The people in the village thought Esca to be Murna's man now, but Esca knew that she was still mourning Guern, and would for some time--and he could not say his own heart was free. But they were something of a family, him and Murna and the children, and as the winter months passed he felt something in him begin to heal over, a wound long kept raw.

In spring Murna’s brother inked Esca’s left arm, a band to match his first, but Selgovae patterns, subtly different in their loops and spirals from those Esca had seen on his kinsmen his entire life. The dark circles under Murna’s eyes began to fade and she smiled more often at her children’s play and the tussling of hound puppies in the rushes. The snow melted and the moors awoke with all the sounds of bird and beast.

If Esca sometimes thought of Marcus’s smile, or his hands, or the way he had looked that day in the rain when he freed Esca from his debt, well, that belonged to another life. Esca would have to forget that and be content with this one, this good life with people who respected and loved him, and who saw only Cunoval’s son when they looked on him.

The heather was blooming purple on the moors, the air filled with its honey-scent and the buzz of bees, when the traveler rode up the dirt road to the village. He slid from his horse with some awkwardness, and limped a little when he walked, but Marcus had lost the sallow, strained look he’d carried as long as Esca had known him, and his brow was unwrinkled by the shadow of pain. He wore British clothing, travel-stained braccae and long-sleeved tunic, his cloak clasped with a brooch of Atrebates make, and his smile was hesitant but sweet, as if he was unsure of his welcome.
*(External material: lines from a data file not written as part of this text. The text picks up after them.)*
# Chlorocyclohexane and chlorobenzene degradation - Pseudomonas cavernae
KEGG pathway pcav00361
Organism: Pseudomonas cavernae (Prokaryotes > Bacteria > other Gammaproteobacteria > Pseudomonas)
Only part of this genome's gene assignments is listed here.
Class: Metabolism > Xenobiotics biodegradation and metabolism

[Reactions]
* 2,5-Dichloro-carboxymethylenebut-2-en-4-olide => 2,5-Dichloro-4-oxohex-2-enedioate. 2,5-Dichloro-carboxymethylenebut-2-en-4-olide + H2O <=> 2,5-Dichloro-4-oxohex-2-enedioate (R06835, EC 3.1.1.45). Catalysed by carboxymethylenebutenolidase: D3880_16075.
* cis-2-Chloro-4-carboxymethylenebut-2-en-1,4-olide => 2-Chloromaleylacetate. cis-2-Chloro-4-carboxymethylenebut-2-en-1,4-olide + H2O <=> 2-Chloromaleylacetate (R05511, EC 3.1.1.45). Catalysed by carboxymethylenebutenolidase: D3880_16075.
* trans-4-Carboxymethylenebut-2-en-4-olide => 2-Maleylacetate. trans-4-Carboxymethylenebut-2-en-4-olide + H2O <=> 2-Maleylacetate (R06838, EC 3.1.1.45). Catalysed by carboxymethylenebutenolidase: D3880_16075.
* 4-Chlorocatechol => 3-Chloro-cis,cis-muconate. 4-Chlorocatechol + Oxygen <=> 3-Chloro-cis,cis-muconate (R04258, EC 1.13.11.1). Catalysed by catechol 1,2-dioxygenase: catA (D3880_08590).
* cis-4-Carboxymethylenebut-2-en-4-olide => 2-Maleylacetate. cis-4-Carboxymethylenebut-2-en-4-olide + H2O <=> 2-Maleylacetate (R03893, EC 3.1.1.45). Catalysed by carboxymethylenebutenolidase: D3880_16075.
* 3-Chloro-cis,cis-muconate => Protoanemonin. 3-Chloro-cis,cis-muconate <=> Protoanemonin + Hydrochloric acid + CO2 (R05390, EC 5.5.1.1). Catalysed by muconate cycloisomerase: D3880_08580.
* Protoanemonin => cis-Acetylacrylate. Protoanemonin + H2O <=> cis-Acetylacrylate (R05510, EC 3.1.1.45). Catalysed by carboxymethylenebutenolidase: D3880_16075.
* Tetrachlorocatechol => Tetrachloro-cis,cis-muconate. Tetrachlorocatechol + Oxygen <=> Tetrachloro-cis,cis-muconate (R09134, EC 1.13.11.1). Catalysed by catechol 1,2-dioxygenase: catA.
* 2,3,5-Trichlorodienelactone => 2,3,5-Trichloromaleylacetate. 2,3,5-Trichlorodienelactone + H2O <=> 2,3,5-Trichloromaleylacetate (R09136, EC 3.1.1.45). Catalysed by carboxymethylenebutenolidase: D3880_16075.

Esca knew he looked the fool, standing there in the clearing at the center of the village with his mouth half-open in shock, but he did not care, for Marcus was smiling at him. “The sun and moon be on your path,” Marcus said in British, his accent terrible and yet the sweetest thing Esca had heard in months, his hand warm on Esca’s arm. “Well met, Esca son of Cunoval.”

And Esca’s joy was like the rising sun as Marcus’s arms came around him. “Well met,” Esca whispered.